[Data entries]
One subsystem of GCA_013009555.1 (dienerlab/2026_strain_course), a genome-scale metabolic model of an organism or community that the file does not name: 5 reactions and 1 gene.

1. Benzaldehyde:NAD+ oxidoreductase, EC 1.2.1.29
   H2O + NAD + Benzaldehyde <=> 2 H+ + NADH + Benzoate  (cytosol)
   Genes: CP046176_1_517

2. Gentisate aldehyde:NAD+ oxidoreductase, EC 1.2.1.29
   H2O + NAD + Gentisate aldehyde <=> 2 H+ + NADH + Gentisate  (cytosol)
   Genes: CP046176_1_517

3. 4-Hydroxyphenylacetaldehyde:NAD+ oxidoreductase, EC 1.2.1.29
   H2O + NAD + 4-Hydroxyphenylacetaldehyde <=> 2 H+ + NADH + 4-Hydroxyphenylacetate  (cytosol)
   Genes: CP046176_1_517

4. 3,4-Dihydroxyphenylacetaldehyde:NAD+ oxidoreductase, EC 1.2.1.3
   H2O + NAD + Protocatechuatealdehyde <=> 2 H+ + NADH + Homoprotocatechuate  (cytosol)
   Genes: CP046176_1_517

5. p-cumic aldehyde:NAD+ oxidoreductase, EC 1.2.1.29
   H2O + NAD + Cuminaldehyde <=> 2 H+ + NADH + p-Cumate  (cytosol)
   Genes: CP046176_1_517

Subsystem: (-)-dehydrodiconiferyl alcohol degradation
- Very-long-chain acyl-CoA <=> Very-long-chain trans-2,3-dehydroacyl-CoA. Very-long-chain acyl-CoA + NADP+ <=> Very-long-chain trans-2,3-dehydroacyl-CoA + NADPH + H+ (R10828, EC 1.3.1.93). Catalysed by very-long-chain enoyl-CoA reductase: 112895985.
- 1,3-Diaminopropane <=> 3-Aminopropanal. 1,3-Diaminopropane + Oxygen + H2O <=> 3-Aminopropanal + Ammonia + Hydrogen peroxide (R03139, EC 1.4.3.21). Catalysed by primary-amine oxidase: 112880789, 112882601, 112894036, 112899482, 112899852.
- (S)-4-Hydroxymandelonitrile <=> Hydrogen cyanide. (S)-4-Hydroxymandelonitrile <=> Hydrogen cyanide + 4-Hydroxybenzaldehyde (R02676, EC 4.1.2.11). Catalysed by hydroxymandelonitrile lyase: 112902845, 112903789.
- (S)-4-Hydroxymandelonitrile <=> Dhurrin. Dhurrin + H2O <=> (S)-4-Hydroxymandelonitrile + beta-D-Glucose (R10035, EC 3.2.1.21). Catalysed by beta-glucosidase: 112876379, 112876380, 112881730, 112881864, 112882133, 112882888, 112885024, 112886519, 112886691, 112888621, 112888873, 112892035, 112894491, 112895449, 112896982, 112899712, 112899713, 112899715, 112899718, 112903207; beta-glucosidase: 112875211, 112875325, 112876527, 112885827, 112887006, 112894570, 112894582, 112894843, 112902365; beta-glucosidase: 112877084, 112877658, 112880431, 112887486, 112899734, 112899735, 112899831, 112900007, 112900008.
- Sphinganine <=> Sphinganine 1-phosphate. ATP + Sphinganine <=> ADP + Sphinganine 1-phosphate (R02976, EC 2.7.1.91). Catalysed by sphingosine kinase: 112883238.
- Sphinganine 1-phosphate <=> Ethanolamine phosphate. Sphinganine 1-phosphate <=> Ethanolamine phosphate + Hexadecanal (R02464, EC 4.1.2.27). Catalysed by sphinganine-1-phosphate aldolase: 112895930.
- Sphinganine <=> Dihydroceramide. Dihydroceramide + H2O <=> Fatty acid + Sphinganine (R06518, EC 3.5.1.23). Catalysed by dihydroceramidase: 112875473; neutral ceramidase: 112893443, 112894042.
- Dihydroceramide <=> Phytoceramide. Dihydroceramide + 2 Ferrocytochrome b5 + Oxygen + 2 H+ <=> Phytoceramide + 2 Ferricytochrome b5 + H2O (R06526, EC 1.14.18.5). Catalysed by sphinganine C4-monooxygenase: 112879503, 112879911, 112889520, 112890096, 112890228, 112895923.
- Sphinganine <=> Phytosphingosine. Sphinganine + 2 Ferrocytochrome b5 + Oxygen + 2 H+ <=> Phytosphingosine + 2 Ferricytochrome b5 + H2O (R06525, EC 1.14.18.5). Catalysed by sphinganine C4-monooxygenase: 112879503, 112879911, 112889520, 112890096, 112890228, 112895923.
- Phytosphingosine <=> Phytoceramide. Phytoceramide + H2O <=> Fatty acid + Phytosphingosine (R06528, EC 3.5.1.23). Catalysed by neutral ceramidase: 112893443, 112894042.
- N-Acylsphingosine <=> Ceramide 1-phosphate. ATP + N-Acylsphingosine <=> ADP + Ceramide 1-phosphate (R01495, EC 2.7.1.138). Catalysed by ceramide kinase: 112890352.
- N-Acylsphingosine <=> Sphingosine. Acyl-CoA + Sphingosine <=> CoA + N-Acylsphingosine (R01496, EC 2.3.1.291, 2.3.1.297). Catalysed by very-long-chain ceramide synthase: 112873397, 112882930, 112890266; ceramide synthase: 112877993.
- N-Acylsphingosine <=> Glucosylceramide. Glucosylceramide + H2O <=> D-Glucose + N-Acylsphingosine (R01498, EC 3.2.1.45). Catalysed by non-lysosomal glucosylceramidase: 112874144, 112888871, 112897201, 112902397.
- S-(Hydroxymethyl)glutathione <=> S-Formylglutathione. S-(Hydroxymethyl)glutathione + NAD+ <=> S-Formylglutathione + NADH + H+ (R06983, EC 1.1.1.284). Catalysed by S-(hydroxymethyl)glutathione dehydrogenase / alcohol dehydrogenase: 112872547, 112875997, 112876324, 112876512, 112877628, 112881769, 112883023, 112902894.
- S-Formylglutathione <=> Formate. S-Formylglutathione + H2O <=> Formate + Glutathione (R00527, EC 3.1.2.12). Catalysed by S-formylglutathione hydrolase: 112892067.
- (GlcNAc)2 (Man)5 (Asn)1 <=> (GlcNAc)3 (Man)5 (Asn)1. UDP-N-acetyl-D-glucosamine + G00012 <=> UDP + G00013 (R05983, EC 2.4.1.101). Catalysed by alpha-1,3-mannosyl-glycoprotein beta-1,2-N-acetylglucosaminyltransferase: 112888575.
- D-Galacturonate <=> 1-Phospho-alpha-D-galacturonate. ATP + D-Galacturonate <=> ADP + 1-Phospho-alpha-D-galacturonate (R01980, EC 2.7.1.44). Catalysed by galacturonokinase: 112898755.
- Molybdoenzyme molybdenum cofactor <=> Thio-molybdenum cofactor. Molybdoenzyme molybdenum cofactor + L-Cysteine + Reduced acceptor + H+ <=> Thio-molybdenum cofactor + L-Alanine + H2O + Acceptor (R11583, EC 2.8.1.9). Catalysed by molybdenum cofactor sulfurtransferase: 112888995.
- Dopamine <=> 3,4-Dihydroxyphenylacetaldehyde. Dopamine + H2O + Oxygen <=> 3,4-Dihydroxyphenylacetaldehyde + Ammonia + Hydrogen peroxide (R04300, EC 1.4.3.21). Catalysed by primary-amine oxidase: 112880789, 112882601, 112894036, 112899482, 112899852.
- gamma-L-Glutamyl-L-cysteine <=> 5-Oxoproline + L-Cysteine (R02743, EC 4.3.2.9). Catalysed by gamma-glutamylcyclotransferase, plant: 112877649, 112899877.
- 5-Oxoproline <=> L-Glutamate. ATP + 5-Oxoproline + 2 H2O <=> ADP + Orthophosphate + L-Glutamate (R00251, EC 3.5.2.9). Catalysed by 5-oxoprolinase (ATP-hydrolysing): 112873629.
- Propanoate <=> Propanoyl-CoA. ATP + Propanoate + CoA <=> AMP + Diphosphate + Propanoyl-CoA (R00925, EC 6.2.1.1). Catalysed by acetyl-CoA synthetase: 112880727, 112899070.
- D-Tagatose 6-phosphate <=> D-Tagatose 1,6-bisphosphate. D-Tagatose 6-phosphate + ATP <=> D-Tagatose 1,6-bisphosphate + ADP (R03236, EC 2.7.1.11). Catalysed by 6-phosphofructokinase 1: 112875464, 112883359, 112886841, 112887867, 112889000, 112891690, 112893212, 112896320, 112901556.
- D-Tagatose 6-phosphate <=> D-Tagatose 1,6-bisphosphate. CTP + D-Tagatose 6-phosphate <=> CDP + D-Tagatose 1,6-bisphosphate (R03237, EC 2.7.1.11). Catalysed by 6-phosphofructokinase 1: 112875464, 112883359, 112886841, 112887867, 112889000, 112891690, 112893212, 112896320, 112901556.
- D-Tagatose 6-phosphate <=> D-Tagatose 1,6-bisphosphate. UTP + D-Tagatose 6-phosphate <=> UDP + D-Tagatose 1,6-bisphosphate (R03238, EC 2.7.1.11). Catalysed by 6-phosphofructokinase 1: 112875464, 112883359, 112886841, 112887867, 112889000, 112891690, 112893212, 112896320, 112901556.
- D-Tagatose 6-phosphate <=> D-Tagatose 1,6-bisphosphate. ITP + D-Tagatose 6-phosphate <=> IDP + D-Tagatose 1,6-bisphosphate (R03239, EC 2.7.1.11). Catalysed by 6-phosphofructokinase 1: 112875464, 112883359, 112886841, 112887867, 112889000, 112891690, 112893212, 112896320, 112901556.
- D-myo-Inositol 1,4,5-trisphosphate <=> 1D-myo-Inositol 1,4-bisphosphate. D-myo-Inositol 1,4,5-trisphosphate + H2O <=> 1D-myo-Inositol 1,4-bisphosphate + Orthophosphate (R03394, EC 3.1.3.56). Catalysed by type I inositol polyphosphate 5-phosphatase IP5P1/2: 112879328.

» About this task
Using the entries above, repeat only the lines from the one containing "H2O + NAD + Benzaldehyde" through the one containing "5. p-cumic aldehyde:NAD+", end lines included.

» Answer space
   H2O + NAD + Benzaldehyde <=> 2 H+ + NADH + Benzoate  (cytosol)
   Genes: CP046176_1_517

2. Gentisate aldehyde:NAD+ oxidoreductase, EC 1.2.1.29
   H2O + NAD + Gentisate aldehyde <=> 2 H+ + NADH + Gentisate  (cytosol)
   Genes: CP046176_1_517

3. 4-Hydroxyphenylacetaldehyde:NAD+ oxidoreductase, EC 1.2.1.29
   H2O + NAD + 4-Hydroxyphenylacetaldehyde <=> 2 H+ + NADH + 4-Hydroxyphenylacetate  (cytosol)
   Genes: CP046176_1_517

4. 3,4-Dihydroxyphenylacetaldehyde:NAD+ oxidoreductase, EC 1.2.1.3
   H2O + NAD + Protocatechuatealdehyde <=> 2 H+ + NADH + Homoprotocatechuate  (cytosol)
   Genes: CP046176_1_517

5. p-cumic aldehyde:NAD+ oxidoreductase, EC 1.2.1.29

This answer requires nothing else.